If you want to see what the future may hold for the Cape, take a look at Provincetown, which is ground zero for this trend. The town has long prided itself on being more than just a tourist destination with its mix of artists, writers and creative types with salt-of-the-earth fishermen. But as demand for second homes has surged, developers have swooped in, converting motels and homes into condos, seasonal rentals and more expensive vacation getaways.
After topping $1 million last year, the median price in Provincetown is back down to $945,000, though still way above its 2007 price of $772,000, according to The Warren Group’s stats.
Provincetown’s year-round population has dwindled and is now under 3,000 – compared to the more than 60,000 people who jam the streets and restaurants during the summer.

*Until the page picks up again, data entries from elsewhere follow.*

HOXC8
Organism: Homo sapiens

Predicted complexes listed under this subunit:
- HOXC8, MIGA2 [hu.MAP3]
- HOXC8, ACBD6 [hu.MAP3]
- HOXC8, FAM110D, ACBD6 [hu.MAP3]
Genes
CDK4 (134054832): (RefSeq) cyclin-dependent kinase 4 [K02089; EC 2.7.11.22]
PPP2R1A (134055936): serine/threonine-protein phosphatase 2A regulatory subunit A [K03456]
PARD3 (134052355): partitioning defective protein 3 [K04237]
PRKACB (134046983): (RefSeq) cAMP-dependent protein kinase catalytic subunit beta isoform X1 [K04345; EC 2.7.11.11]
RAP1A (134054175): Ras-related protein Rap-1A [K04353]
PPP2R2C (134044241): serine/threonine-protein phosphatase 2A regulatory subunit B [K04354]
PPP2R2D (134046057): serine/threonine-protein phosphatase 2A regulatory subunit B [K04354]
PPP2R2B (134049470): serine/threonine-protein phosphatase 2A regulatory subunit B [K04354]
PPP2R2A (134054667): serine/threonine-protein phosphatase 2A regulatory subunit B [K04354]
PPP2CB (134044108): (RefSeq) serine/threonine-protein phosphatase 2A catalytic subunit beta isoform [K04382; EC 3.1.3.16]
PPP2CA (134049471): (RefSeq) serine/threonine-protein phosphatase 2A catalytic subunit alpha isoform isoform X1 [K04382; EC 3.1.3.16]
RAC1 (134050682): Ras-related C3 botulinum toxin substrate 1 [K04392]
CDC42 (134052973): cell division control protein 42 [K04393]
MAP3K1 (134056235): (RefSeq) mitogen-activated protein kinase kinase kinase 1 isoform X1 [K04416; EC 2.7.11.25]
MAP3K5 (134042558): (RefSeq) mitogen-activated protein kinase kinase kinase 5 [K04426; EC 2.7.11.25]
MAP2K7 (134055478): (RefSeq) LOW QUALITY PROTEIN: dual specificity mitogen-activated protein kinase kinase 7 [K04431; EC 2.7.12.2]
MAPK10 (134044593): (RefSeq) mitogen-activated protein kinase 10 isoform X1 [K04440; EC 2.7.11.24]
MAPK8 (134046418): (RefSeq) mitogen-activated protein kinase 8 isoform X1 [K04440; EC 2.7.11.24]
MAPK9 (134049730): (RefSeq) mitogen-activated protein kinase 9 isoform X1 [K04440; EC 2.7.11.24]
JUN (134046680): transcription factor AP-1 [K04448]
CCND1 (134045852): G1/S-specific cyclin-D1 [K04503]
RHOA (134048567): Ras homolog gene family, member A [K04513]
ROCK1 (134041548): (RefSeq) rho-associated protein kinase 1 isoform X1 [K04514; EC 2.7.11.39]
PCNA (134054666): proliferating cell nuclear antigen [K04802]
CACNA1D (134048836): voltage-dependent calcium channel L type alpha-1D [K04851]
CFTR (134043057): (RefSeq) cystic fibrosis transmembrane conductance regulator [K05031; EC 5.6.1.6]
ERBB2 (134053311): (RefSeq) receptor tyrosine-protein kinase erbB-2 [K05083; EC 2.7.10.1]
MAGI1 (134048907): atrophin-1 interacting protein 3 (BAI1-associated protein 1) [K05631]
134049229: actin beta/gamma 1 [K05692]
ACTB (134050728): actin beta/gamma 1 [K05692]
ACTG1 (134051894): actin beta/gamma 1 [K05692]
ACTN1 (134045833): actinin alpha 1/4 [K05699]
ACTN4 (134056032): actinin alpha 1/4 [K05699]
AFDN (134042604): afadin [K05702]
SRC (134051552): (RefSeq) proto-oncogene tyrosine-protein kinase Src [K05704; EC 2.7.10.2]
ITGB1 (134052406): integrin beta 1 [K05719]
TIAM1 (134054970): T-lymphoma invasion and metastasis-inducing protein 1 [K05731]
WAS (134055633): Wiskott-Aldrich syndrome protein [K05747]
ARPC5 (134046842): actin related protein 2/3 complex, subunit 5 [K05754]
ARPC5L (134051803): actin related protein 2/3 complex, subunit 5 [K05754]
ARPC4 (134048634): actin related protein 2/3 complex, subunit 4 [K05755]
ARPC1B (134050405): actin related protein 2/3 complex, subunit 1A/1B [K05757]
ARPC1A (134050423): actin related protein 2/3 complex, subunit 1A/1B [K05757]
ARPC2 (134047187): actin related protein 2/3 complex, subunit 2 [K05758]
RDX (134041191): radixin [K05762]
MSN (134049931): moesin [K05763]
PRKCI (134047642): (RefSeq) protein kinase C iota type [K06069; EC 2.7.11.13]
CLDN20 (134042545): claudin [K06087]
134044380: claudin [K06087]
CLDN23 (134044504): claudin [K06087]
CLDN1 (134047723): claudin [K06087]
134047842: claudin [K06087]
CLDN18 (134047871): claudin [K06087]
CLDN11 (134047925): claudin [K06087]
CLDN16 (134047930): claudin [K06087]
CLDN2 (134050187): claudin [K06087]
CLDN5 (134051012): claudin [K06087]
134052497: claudin [K06087]
134052498: claudin [K06087]
134052505: claudin [K06087]
CLDN19 (134052906): claudin [K06087]
134052974: claudin [K06087]
CLDN12 (134052989): claudin [K06087]
CLDN25 (134053657): claudin [K06087]
134054733: claudin [K06087]
134055737: claudin [K06087]
CLDN10 (134057806): claudin [K06087]
CLDN34 (134058037): claudin [K06087]
CLDN14 (134058137): claudin [K06087]
OCLN (134054483): occludin [K06088]
F11R (134055114): junctional adhesion molecule 1 [K06089]
PALS1 (134045185): MAGUK p55 subfamily member 5 [K06091]
PATJ (134046582): InaD-like protein [K06092]
PARD6A (134048375): partitioning defective protein 6 [K06093]
PARD6G (134048674): partitioning defective protein 6 [K06093]
PARD6B (134051421): partitioning defective protein 6 [K06093]
LLGL1 (134050685): lethal(2) giant larvae protein [K06094]
LLGL2 (134052228): lethal(2) giant larvae protein [K06094]
MPDZ (134056981): multiple PDZ domain protein [K06095]
TJP3 (134054281): tight junction protein 3 [K06097]
TJP2 (134057055): tight junction protein 2 [K06098]
YBX3 (134043466): cold shock domain protein A [K06099]
SYMPK (134055976): symplekin [K06100]
AMOTL2 (134047770): angiomotin like [K06104]
AMOTL1 (134057399): angiomotin like [K06104]
TJAP1 (134042616): tight junction protein 4 [K06105]
134043735: cortactin [K06106]
CTTN (134045246): cortactin [K06106]
RAB13 (134055191): Ras-related protein Rab-13 [K06109]
VASP (134056005): vasodilator-stimulated phosphoprotein [K06274]
134048678: antigen-presenting glycoprotein CD1d-like [K06448]
JAM2 (134054808): junctional adhesion molecule 2 [K06735]
JAM3 (134053653): junctional adhesion molecule 3 [K06785]
IGSF5 (134058125): junctional adhesion molecule 4 [K06786]
PRKAA2 (134046660): (RefSeq) 5'-AMP-activated protein kinase catalytic subunit alpha-2 [K07198; EC 2.7.11.31]
PRKAA1 (134056393): (RefSeq) 5'-AMP-activated protein kinase catalytic subunit alpha-1 isoform X1 [K07198; EC 2.7.11.31]
PRKAB2 (134046746): 5'-AMP-activated protein kinase, regulatory beta subunit [K07199]
PRKAB1 (134050902): 5'-AMP-activated protein kinase, regulatory beta subunit [K07199]
PRKAG3 (134047230): 5'-AMP-activated protein kinase, regulatory gamma subunit [K07200]
PRKAG2 (134052008): 5'-AMP-activated protein kinase, regulatory gamma subunit [K07200]
PRKAG1 (134054936): 5'-AMP-activated protein kinase, regulatory gamma subunit [K07200]
STK11 (134054488): (RefSeq) serine/threonine-protein kinase STK11 isoform X1 [K07298; EC 2.7.11.1]
134043291: tubulin alpha-3 chain [K07374]
RAB8A (134054517): Ras-related protein Rab-8A [K07901]
RAB8B (134049114): Ras-related protein Rab-8B [K07902]
EZR (134042550): ezrin [K08007]
RAPGEF2 (134044000): Rap guanine nucleotide exchange factor 2 [K08018]
RAPGEF6 (134049511): Rap guanine nucleotide exchange factor 6 [K08020]
134041422: runt-related transcription factor 1 [K08367]
GATA4 (134041555): GATA-binding protein 4 [K09183]
HSPA4 (134049875): heat shock 70kDa protein 4 [K09489]
MYL2 (134050791): myosin regulatory light chain 2 [K10351]
MYH9 (134043591): myosin heavy chain 9/10/11/14 [K10352]
MYH11 (134050601): myosin heavy chain 9/10/11/14 [K10352]
MYH10 (134052170): myosin heavy chain 9/10/11/14 [K10352]
NEDD4 (134049382): (RefSeq) E3 ubiquitin-protein ligase NEDD4 isoform X1 [K10591; EC 2.3.2.26]
DLG2 (134041164): discs large protein 2 [K12075]
DLG1 (134047997): disks large protein 1 [K12076]
MYL6 (134054973): myosin light chain 6 [K12751]
MYL9 (134051173): myosin regulatory light chain 9 [K12755]
ARHGEF2 (134055155): Rho guanine nucleotide exchange factor 2 [K12791]
NEDD4L (134057060): (RefSeq) E3 ubiquitin-protein ligase NEDD4-like isoform X1 [K13305; EC 2.3.2.26]
NHERF1 (134052196): sodium/hydrogen exchange regulatory cofactor NHE-RF1 [K13365]
SCRIB (134043932): protein scribble [K16175]
NF2 (134050798): merlin [K16684]
134052423: merlin [K16684]
AMOT (134050010): angiomotin [K16819]
ACTR2 (134042773): actin-related protein 2 [K17260]
MARVELD2 (134056521): MARVEL domain-containing protein 2 [K17291]
ROCK2 (134042409): (RefSeq) rho-associated protein kinase 2 isoform X1 [K17388; EC 2.7.11.39]
PRKCE (134042132): (RefSeq) protein kinase C epsilon type [K18050; EC 2.7.11.13]
ACTR3B (134044486): actin-related protein 3 [K18584]
ACTR3 (134047257): actin-related protein 3 [K18584]
PRKCZ (134053011): (RefSeq) protein kinase C zeta type isoform X1 [K18952; EC 2.7.11.13]
WHAMM (134049231): WASP homolog-associated protein with actin, membranes and microtubules [K20479]
ARHGAP17 (134050721): Rho GTPase-activating protein 17 [K20638]
ARHGEF18 (134054308): A-kinase anchor protein 18 [K21066]
MICALL2 (134050391): MICAL-like protein 2 [K21068]
DLG3 (134050162): discs large protein 3 [K21098]
MARVELD3 (134048478): MARVEL domain-containing protein 3 [K21099]
134054518: MARVEL domain-containing protein 3 [K21099]
POPDC1 (134041742): blood vessel epicardial substance [K21108]
MPP4 (134047223): MAGUK p55 subfamily member 4 [K21109]
CGNL1 (134049218): cingulin-like protein 1 [K21110]
SYNPO (134049872): synaptopodin [K21112]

The number of restaurants and other establishments open year-round has declined, and the high school closed years ago. The number of students in the lower grades is also dropping off steadily, while teachers can’t find a place to live in town – even if they could afford it.
Second homeowners and investors own more than 70 percent of the housing in town, The New York Times noted in 2015. That makes for a lot of empty homes and quiet streets during the long, dark months that make of most of a New England year.
If the Cape is in danger of becoming a giant beach resort, then Provincetown offers a glimpse of a Potemkin future, one where everything is for show for a few short months and practically deserted the rest of the time.
For Cape communities with proud histories stretching back hundreds of years, that’s a sad vision to contemplate.